Your objective:
Retype the data below, every word of it, exactly.

Data records:
FNBP1L, IFT80, MICAL2, CNGA1, KLHL9, RCSD1, PLPP4, SLC25A24, ZNF114, MS4A5, PFDN5, DDX55, PRMT8, PTPRO, SCGN, NRXN1, FSHR, MOCOS, LONP1, URB1, CPA3, PRSS23, HIVEP3, RPAP2, ZFAT,
MYCT1, BACH2, XAGE5, GOLGA2, APPBP2, MKLN1, HCN1, ACACA, SLC16A11, NRSN1, ADAMTSL3, NAA16, CYP2U1, WDR64, CSNK2A1, LYZL1, HERC3, LTBP2, MUC16, GNG2, NXPE2, MBL2, SCPEP1, STRN, DNAJC27,
NCF1, SESTD1, FAM204A, SLC22A13, SERPINB4, PASK, GRAMD4, IFNGR1, MTA2, AGO2, LRRC17, OR5H14, OSMR, FGFBP1, MPPED2, SPATA17, FAF1, SLC26A5, PARP6, ACVR1C, TAS1R2, IFT38, PTPN6, ZNF175, UGT3A2,
ZFP90, SARDH, CARF, ZNF791, NUP98, LAMC1, BCLAF1, SLC12A8, CYP2A7P1, GTF2H1, VPS41, PDCD11, F13A1, DNAJC3, ZKSCAN4, CTDSPL2, TPD52L3, LCT, MET, APOBEC3F, DOCK8, MAGI1, IL1A, DNM1, BTBD17,
APAF1, ZFAND4, TUBB2A, ASAH1, QRICH2, ZNF781, SMARCC2, PI4KA, TLL2, C1GALT1C1, HNRNPUL1, POLN, LEO1, ZNF525, CCDC40, ZNF585B, TMEM145, GREB1L, NICN1, DSP, PCDHB6, CCDC144BP, STOX2, SEMA4A, NCAM1,
ADRA1A, ACTR3B, LRP1B, GABBR2, PRKCG, ZNF546, RBM47, SLC25A1, R3HDM2, TMEM202, DHX15, EEIG2, TXLNA, SYK, CHRM5, NUB1, SLC6A8, PDK4, ZNF474, SIPA1L2, FOLH1B, IFNK, NLRP13, TRPM6, GBP1,
PTPRT, ATP7B, LRRK2, AATF, PIK3C2G, C8B, FCMR, KNCN, DST, TXLNB, SEPTIN12, PPP2R2B, HFE, MYO5C, ATP4A, FBXO33, CCDC77, OR4K14, TTC3, OR4N4, B3GALNT1, PLLP, IFNA8, NFU1, MCM6,
DZANK1, ZNF610, BOLA3, GBP6, CCDC33, AGK, SGK1, SLMAP, SAP30, SOBP, CAMKK2, HMGCL, IKZF3, MYO9A, GPC2, OR7E24, MAPKAPK2, CLINT1, CCDC138, PRIMPOL, SPMIP8, DMD, NRG3, OR4Q3, ZNF335,
TNR, PYGB, NCOR1, CDHR3, CCNB3, EMID1, MCM3AP, GAB3, SLC22A24, MUC4, BMPR2, TAS2R41, CFAP92, CRHR1, B3GNT4, TLN1, SYNPO, OTOF, RNF111, DCDC1, CX3CL1, UBTD1, CLCNKA, MLH3, UHMK1,
RCN2, KRT75, NRIP1, KIF21A, LETM1, AHCTF1, USP19, MYOF, MKX, ADGRG4, OR2H2, NSUN5, PRUNE2, AMOT, SCARB1, DENND5B, CMKLR2, SYDE1, MS4A6E, ARMC8, WDR5, PRKDC, FAM169A, CYB5R5, COL6A3,
PAQR6, PTPN3, NUDT4, ANAPC1, NR6A1, KRT8P11, DOCK10, CDKN3, CHRNA2, CHD5, GREB1, MICU3, RBM14, OR4M2, SMARCC1, SGO1, ZFPM2, SLC1A3, KYAT1, PRB1, NSUN7, ROBO2, GJA10, CNDP1, ANKRD28,
ADGRL1, RSPH6A, MTMR2, DPY19L4, THBS1, ZNF80, SERPINI2, FRZB, ASIC4, PTPRD, PAX1, DELEC1, ASPHD1, OR11G2, MCAM, KCNH7, TINAG, XPO1, SLF2, TSC1, MTPAP, TRPV5, BMAL1, OR9Q1, LYG1,
PRKACB, PGM5, AMER2, MKS1, POPDC1, NKAPL, TRIML2, CACNB2, OR56B1, DDX60, ZNF600, OR2L13, ARSB, SHPRH, ZNF320, ZFAND1, CD86, HOXB5, CENPO, EIF4G1, SLC39A10, ESPL1, IFNA1, BMP7, FSIP1,
FASTKD3, GFER, LYPLA2, CASQ2, FAM157A, NPSR1, SLC17A2, PAX3, OR1E1, SZT2, IL16, METTL9, RFESD, KRT77, FRYL, SERPINA3, OR2L3, MANBA, DRC5, CYP8B1, VN1R4, IQUB, LRP4, SLC4A4, CRMP1,
MED13L, NOL11, ABCG5, KRT79, PSKH2, RAPGEF2, DNAH9, IVNS1ABP, JMJD1C, MAP2K3, TMEM38A, PXK, SCEL, SYT11, ITGA2, TP53INP1, RALGAPA1, ITGA1, CDH18, OR51L1, ENTPD1, CBLB, MOBP, BTBD1, TOPBP1,
NANOGP1, MORC4, TMEM62, ARMCX4, ZSCAN10, TMCO1, ACADS, SCG3, NUP205, ETNPPL, ZNF697, OR14K1, THEMIS, ARHGAP5, F11, GABRB1, PIGK, GTPBP10, CCL28, GLUD2, KIF20A, RB1CC1, SLFN12L, ADCY7, OR14A2,
FSD2, TLCD3A, HMCN1, NAT8, PTPN23, GRHL2, EBF3, PRMT9, GCOM1, EGR1, RRM1, ANAPC4, IQSEC2, TKTL1, FOXN3, TULP2, PCDHGB3, ZNF541, FCER1G, PDE4B, GABRP, ODAD4, POLR2F, CCDC180, DOCK2,
DNMT3B, VWCE, PHF7, ANKRD45, CHRNB3, MON2, EIF3A, COL22A1, FANCA, NLRP1, MDGA1, GALR2, CCDC159, CSMD1, TRPC4, KLRC3, CFAP46, MYC, P2RX7, ARK2C, DMRT3, ADH1A, PRKAR1A, TXNDC16, LHX4,
KRTAP10-7, MAN2B1, OR2T1, CYP17A1, HELT, ACSS2, HFM1, BSCL2, ZNF831, PLCB1, GRIN3A, DNAJB9, DCDC2, INPP4A, TIMD4, ACKR3, TNFRSF10D, SNRNP200, CHD2, EXOSC10, KHDRBS1, MPDZ, CSRNP1, SEMA6D, SEMA4F,
SVEP1, TYRP1, POLD3, MLKL, ZNF805, RPL9, SFRP5, RSPH1, PLAT, DMAC2L, MYPN, DNAJC5G, AKT1, SEC24A, ZDHHC13, CDH23, NCAM2, TMIE, ATN1, ZNF432, RIF1, LRRC43, VCP, PLEKHA8P1, PTCH2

Task response:
FNBP1L, IFT80, MICAL2, CNGA1, KLHL9, RCSD1, PLPP4, SLC25A24, ZNF114, MS4A5, PFDN5, DDX55, PRMT8, PTPRO, SCGN, NRXN1, FSHR, MOCOS, LONP1, URB1, CPA3, PRSS23, HIVEP3, RPAP2, ZFAT,
MYCT1, BACH2, XAGE5, GOLGA2, APPBP2, MKLN1, HCN1, ACACA, SLC16A11, NRSN1, ADAMTSL3, NAA16, CYP2U1, WDR64, CSNK2A1, LYZL1, HERC3, LTBP2, MUC16, GNG2, NXPE2, MBL2, SCPEP1, STRN, DNAJC27,
NCF1, SESTD1, FAM204A, SLC22A13, SERPINB4, PASK, GRAMD4, IFNGR1, MTA2, AGO2, LRRC17, OR5H14, OSMR, FGFBP1, MPPED2, SPATA17, FAF1, SLC26A5, PARP6, ACVR1C, TAS1R2, IFT38, PTPN6, ZNF175, UGT3A2,
ZFP90, SARDH, CARF, ZNF791, NUP98, LAMC1, BCLAF1, SLC12A8, CYP2A7P1, GTF2H1, VPS41, PDCD11, F13A1, DNAJC3, ZKSCAN4, CTDSPL2, TPD52L3, LCT, MET, APOBEC3F, DOCK8, MAGI1, IL1A, DNM1, BTBD17,
APAF1, ZFAND4, TUBB2A, ASAH1, QRICH2, ZNF781, SMARCC2, PI4KA, TLL2, C1GALT1C1, HNRNPUL1, POLN, LEO1, ZNF525, CCDC40, ZNF585B, TMEM145, GREB1L, NICN1, DSP, PCDHB6, CCDC144BP, STOX2, SEMA4A, NCAM1,
ADRA1A, ACTR3B, LRP1B, GABBR2, PRKCG, ZNF546, RBM47, SLC25A1, R3HDM2, TMEM202, DHX15, EEIG2, TXLNA, SYK, CHRM5, NUB1, SLC6A8, PDK4, ZNF474, SIPA1L2, FOLH1B, IFNK, NLRP13, TRPM6, GBP1,
PTPRT, ATP7B, LRRK2, AATF, PIK3C2G, C8B, FCMR, KNCN, DST, TXLNB, SEPTIN12, PPP2R2B, HFE, MYO5C, ATP4A, FBXO33, CCDC77, OR4K14, TTC3, OR4N4, B3GALNT1, PLLP, IFNA8, NFU1, MCM6,
DZANK1, ZNF610, BOLA3, GBP6, CCDC33, AGK, SGK1, SLMAP, SAP30, SOBP, CAMKK2, HMGCL, IKZF3, MYO9A, GPC2, OR7E24, MAPKAPK2, CLINT1, CCDC138, PRIMPOL, SPMIP8, DMD, NRG3, OR4Q3, ZNF335,
TNR, PYGB, NCOR1, CDHR3, CCNB3, EMID1, MCM3AP, GAB3, SLC22A24, MUC4, BMPR2, TAS2R41, CFAP92, CRHR1, B3GNT4, TLN1, SYNPO, OTOF, RNF111, DCDC1, CX3CL1, UBTD1, CLCNKA, MLH3, UHMK1,
RCN2, KRT75, NRIP1, KIF21A, LETM1, AHCTF1, USP19, MYOF, MKX, ADGRG4, OR2H2, NSUN5, PRUNE2, AMOT, SCARB1, DENND5B, CMKLR2, SYDE1, MS4A6E, ARMC8, WDR5, PRKDC, FAM169A, CYB5R5, COL6A3,
PAQR6, PTPN3, NUDT4, ANAPC1, NR6A1, KRT8P11, DOCK10, CDKN3, CHRNA2, CHD5, GREB1, MICU3, RBM14, OR4M2, SMARCC1, SGO1, ZFPM2, SLC1A3, KYAT1, PRB1, NSUN7, ROBO2, GJA10, CNDP1, ANKRD28,
ADGRL1, RSPH6A, MTMR2, DPY19L4, THBS1, ZNF80, SERPINI2, FRZB, ASIC4, PTPRD, PAX1, DELEC1, ASPHD1, OR11G2, MCAM, KCNH7, TINAG, XPO1, SLF2, TSC1, MTPAP, TRPV5, BMAL1, OR9Q1, LYG1,
PRKACB, PGM5, AMER2, MKS1, POPDC1, NKAPL, TRIML2, CACNB2, OR56B1, DDX60, ZNF600, OR2L13, ARSB, SHPRH, ZNF320, ZFAND1, CD86, HOXB5, CENPO, EIF4G1, SLC39A10, ESPL1, IFNA1, BMP7, FSIP1,
FASTKD3, GFER, LYPLA2, CASQ2, FAM157A, NPSR1, SLC17A2, PAX3, OR1E1, SZT2, IL16, METTL9, RFESD, KRT77, FRYL, SERPINA3, OR2L3, MANBA, DRC5, CYP8B1, VN1R4, IQUB, LRP4, SLC4A4, CRMP1,
MED13L, NOL11, ABCG5, KRT79, PSKH2, RAPGEF2, DNAH9, IVNS1ABP, JMJD1C, MAP2K3, TMEM38A, PXK, SCEL, SYT11, ITGA2, TP53INP1, RALGAPA1, ITGA1, CDH18, OR51L1, ENTPD1, CBLB, MOBP, BTBD1, TOPBP1,
NANOGP1, MORC4, TMEM62, ARMCX4, ZSCAN10, TMCO1, ACADS, SCG3, NUP205, ETNPPL, ZNF697, OR14K1, THEMIS, ARHGAP5, F11, GABRB1, PIGK, GTPBP10, CCL28, GLUD2, KIF20A, RB1CC1, SLFN12L, ADCY7, OR14A2,
FSD2, TLCD3A, HMCN1, NAT8, PTPN23, GRHL2, EBF3, PRMT9, GCOM1, EGR1, RRM1, ANAPC4, IQSEC2, TKTL1, FOXN3, TULP2, PCDHGB3, ZNF541, FCER1G, PDE4B, GABRP, ODAD4, POLR2F, CCDC180, DOCK2,
DNMT3B, VWCE, PHF7, ANKRD45, CHRNB3, MON2, EIF3A, COL22A1, FANCA, NLRP1, MDGA1, GALR2, CCDC159, CSMD1, TRPC4, KLRC3, CFAP46, MYC, P2RX7, ARK2C, DMRT3, ADH1A, PRKAR1A, TXNDC16, LHX4,
KRTAP10-7, MAN2B1, OR2T1, CYP17A1, HELT, ACSS2, HFM1, BSCL2, ZNF831, PLCB1, GRIN3A, DNAJB9, DCDC2, INPP4A, TIMD4, ACKR3, TNFRSF10D, SNRNP200, CHD2, EXOSC10, KHDRBS1, MPDZ, CSRNP1, SEMA6D, SEMA4F,
SVEP1, TYRP1, POLD3, MLKL, ZNF805, RPL9, SFRP5, RSPH1, PLAT, DMAC2L, MYPN, DNAJC5G, AKT1, SEC24A, ZDHHC13, CDH23, NCAM2, TMIE, ATN1, ZNF432, RIF1, LRRC43, VCP, PLEKHA8P1, PTCH2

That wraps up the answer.